* **What needs to be done**
Set down exactly, and only, the lines from the one with "Acetate <=> Acetyl-CoA." to the final line of the entries, both included.

* **Information supplied**
  trans-Anhydromevalonate 5-phosphate <=> Isopentenyl phosphate. trans-Anhydromevalonate 5-phosphate <=> Isopentenyl phosphate + CO2 (R12895, EC 4.1.1.126). Catalysed by flavin prenyltransferase: SPAB_00615, SPAB_03633.
  2-Phosphoglycolate <=> Glycolate. 2-Phosphoglycolate + H2O <=> Glycolate + Orthophosphate (R01334, EC 3.1.3.18). Catalysed by phosphoglycolate phosphatase: SPAB_04333.
  Hydrogen peroxide <=> Oxygen. 2 Hydrogen peroxide <=> Oxygen + 2 H2O (R00009, EC 1.11.1.6). Catalysed by catalase: SPAB_02022.
  Glycine <=> L-Serine. 5,10-Methylenetetrahydrofolate + Glycine + H2O <=> Tetrahydrofolate + L-Serine (R00945, EC 2.1.2.1). Catalysed by glycine hydroxymethyltransferase: SPAB_00375.
  Hydroxypyruvate <=> D-Glycerate. D-Glycerate + NAD+ <=> Hydroxypyruvate + NADH + H+ (R01388, EC 1.1.1.81). Catalysed by glyoxylate/hydroxypyruvate/2-ketogluconate reductase: SPAB_04530; glyoxylate/hydroxypyruvate reductase: SPAB_02402.
  Hydroxypyruvate <=> D-Glycerate. D-Glycerate + NADP+ <=> Hydroxypyruvate + NADPH + H+ (R01392, EC 1.1.1.79, 1.1.1.81). Catalysed by glyoxylate/hydroxypyruvate/2-ketogluconate reductase: SPAB_04530; glyoxylate/hydroxypyruvate reductase: SPAB_02402.
  Glycine <=> Ammonia. Glycine + Tetrahydrofolate + NAD+ <=> 5,10-Methylenetetrahydrofolate + Ammonia + CO2 + NADH + H+ (R01221, EC 1.4.1.27). Catalysed by glycine cleavage system P protein (glycine dehydrogenase): SPAB_03802; dihydrolipoyl dehydrogenase: SPAB_00192; glycine cleavage system T protein (aminomethyltransferase): SPAB_03805; glycine cleavage system H protein: SPAB_03803.
  D-Fructose 6-phosphate <=> D-Mannose 6-phosphate. D-Mannose 6-phosphate <=> D-Fructose 6-phosphate (R00772, EC 5.3.1.8). Catalysed by mannose-6-phosphate isomerase: SPAB_01852.
  D-Mannose 6-phosphate <=> D-Mannose 1-phosphate (R01818, EC 5.4.2.8). Catalysed by phosphomannomutase: SPAB_00926, SPAB_00948.
  D-Mannose 1-phosphate <=> GDP-mannose. GTP + D-Mannose 1-phosphate <=> Diphosphate + GDP-mannose (R00885, EC 2.7.7.13). Catalysed by mannose-1-phosphate guanylyltransferase: SPAB_00925, SPAB_00947.
  Anthraniloyl-CoA <=> 2-Methylquinolin-4-ol. Anthraniloyl-CoA + 2 Malonyl-CoA <=> 2-Methylquinolin-4-ol + 3 CO2 + 3 CoA (R12049, EC 2.3.1.-). Catalysed by acyl carrier protein: SPAB_02327, SPAB_03583.
  Indoleglycerol phosphate <=> Indole. Indoleglycerol phosphate <=> Indole + D-Glyceraldehyde 3-phosphate (R02340, EC 4.2.1.20). Catalysed by tryptophan synthase alpha chain: SPAB_01518; tryptophan synthase beta chain: SPAB_01519.
  L-Methionine <=> S-Adenosyl-L-methionine. Orthophosphate + Diphosphate + S-Adenosyl-L-methionine <=> ATP + L-Methionine + H2O (R00177, EC 2.5.1.6). Catalysed by S-adenosylmethionine synthetase: SPAB_03853.
  Prephenate <=> L-Arogenate. Oxaloacetate + L-Arogenate <=> L-Aspartate + Prephenate (R01731, EC 2.6.1.57). Catalysed by aromatic-amino-acid transaminase: SPAB_05233.
  L-Ornithine <=> D-Ornithine (R00672, EC 5.1.1.12). Catalysed by ornithine racemase: SPAB_00613.
  L-Arogenate <=> L-Phenylalanine. L-Arogenate <=> L-Phenylalanine + H2O + CO2 (R00691, EC 4.2.1.51, 4.2.1.91). Catalysed by cyclohexadienyl dehydratase: SPAB_01306, SPAB_02141, SPAB_02206; chorismate mutase / prephenate dehydratase: SPAB_03378.
  L-Lysine <=> Cadaverine. L-Lysine <=> Cadaverine + CO2 (R00462, EC 4.1.1.18). Catalysed by lysine decarboxylase: SPAB_00299, SPAB_00369.
  L-Glutamate + L-Cysteine => gamma-L-Glutamyl-L-cysteine. ATP + L-Glutamate + L-Cysteine <=> ADP + Orthophosphate + gamma-L-Glutamyl-L-cysteine (R00894, EC 6.3.2.2). Catalysed by glutamate---cysteine ligase: SPAB_03503.
  trans,trans-Farnesyl diphosphate <=> di-trans,poly-cis-Undecaprenyl diphosphate. trans,trans-Farnesyl diphosphate + 8 Isopentenyl diphosphate <=> di-trans,poly-cis-Undecaprenyl diphosphate + 8 Diphosphate (R06447, EC 2.5.1.31). Catalysed by undecaprenyl diphosphate synthase: SPAB_00284.
  trans,trans-Farnesyl diphosphate <=> all-trans-Octaprenyl diphosphate. trans,trans-Farnesyl diphosphate + 5 Isopentenyl diphosphate <=> all-trans-Octaprenyl diphosphate + 5 Diphosphate (R09248, EC 2.5.1.90). Catalysed by octaprenyl-diphosphate synthase: SPAB_04122.
  Acyl-carrier protein + Malonyl-CoA <=> Malonyl-[acyl-carrier protein]. Malonyl-CoA + Acyl-carrier protein <=> CoA + Malonyl-[acyl-carrier protein] (R01626, EC 2.3.1.39). Catalysed by [acyl-carrier-protein] S-malonyltransferase: SPAB_02329.
  Acetyl-CoA <=> Malonyl-CoA. ATP + Acetyl-CoA + HCO3- <=> ADP + Orthophosphate + Malonyl-CoA (R00742, EC 6.4.1.2). Catalysed by acetyl-CoA carboxylase, biotin carboxylase subunit: SPAB_04211; acetyl-CoA carboxylase carboxyl transferase subunit alpha: SPAB_00296; acetyl-CoA carboxylase carboxyl transferase subunit beta: SPAB_00604; acetyl-CoA carboxylase biotin carboxyl carrier protein: SPAB_04210.
  Acetate <=> Acetyl-CoA. ATP + Acetate + CoA <=> AMP + Diphosphate + Acetyl-CoA (R00235, EC 6.2.1.1). Catalysed by acetyl-CoA synthetase: SPAB_05270.
  Propanoyl-CoA + Acetyl-CoA <=> 2-Methylacetoacetyl-CoA. Propanoyl-CoA + Acetyl-CoA <=> CoA + 2-Methylacetoacetyl-CoA (R00927, EC 2.3.1.16). Catalysed by acetyl-CoA acyltransferase: SPAB_00578, SPAB_04938.
  cis-beta-D-Glucosyl-2-hydroxycinnamate <=> cis-2-Hydroxycinnamate. cis-beta-D-Glucosyl-2-hydroxycinnamate + H2O <=> cis-2-Hydroxycinnamate + D-Glucose (R04998, EC 3.2.1.21). Catalysed by beta-glucosidase: SPAB_00854.
  Acetaldehyde <=> Acetate. Acetaldehyde + NADP+ + H2O <=> Acetate + NADPH + H+ (R00711, EC 1.2.1.-). Catalysed by aldehyde dehydrogenase: SPAB_04573.
  Malonyl-CoA <=> Dodecanoyl-[acyl-carrier protein]. Malonyl-CoA + Acetyl-CoA <=> Dodecanoyl-[acyl-carrier protein] (R11671). Catalysed by 3-oxoacyl-[acyl-carrier protein] reductase: SPAB_02328; enoyl-[acyl-carrier protein] reductase I: SPAB_01556; [acyl-carrier-protein] S-malonyltransferase: SPAB_02329.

* **Finished task**
  Acetate <=> Acetyl-CoA. ATP + Acetate + CoA <=> AMP + Diphosphate + Acetyl-CoA (R00235, EC 6.2.1.1). Catalysed by acetyl-CoA synthetase: SPAB_05270.
  Propanoyl-CoA + Acetyl-CoA <=> 2-Methylacetoacetyl-CoA. Propanoyl-CoA + Acetyl-CoA <=> CoA + 2-Methylacetoacetyl-CoA (R00927, EC 2.3.1.16). Catalysed by acetyl-CoA acyltransferase: SPAB_00578, SPAB_04938.
  cis-beta-D-Glucosyl-2-hydroxycinnamate <=> cis-2-Hydroxycinnamate. cis-beta-D-Glucosyl-2-hydroxycinnamate + H2O <=> cis-2-Hydroxycinnamate + D-Glucose (R04998, EC 3.2.1.21). Catalysed by beta-glucosidase: SPAB_00854.
  Acetaldehyde <=> Acetate. Acetaldehyde + NADP+ + H2O <=> Acetate + NADPH + H+ (R00711, EC 1.2.1.-). Catalysed by aldehyde dehydrogenase: SPAB_04573.
  Malonyl-CoA <=> Dodecanoyl-[acyl-carrier protein]. Malonyl-CoA + Acetyl-CoA <=> Dodecanoyl-[acyl-carrier protein] (R11671). Catalysed by 3-oxoacyl-[acyl-carrier protein] reductase: SPAB_02328; enoyl-[acyl-carrier protein] reductase I: SPAB_01556; [acyl-carrier-protein] S-malonyltransferase: SPAB_02329.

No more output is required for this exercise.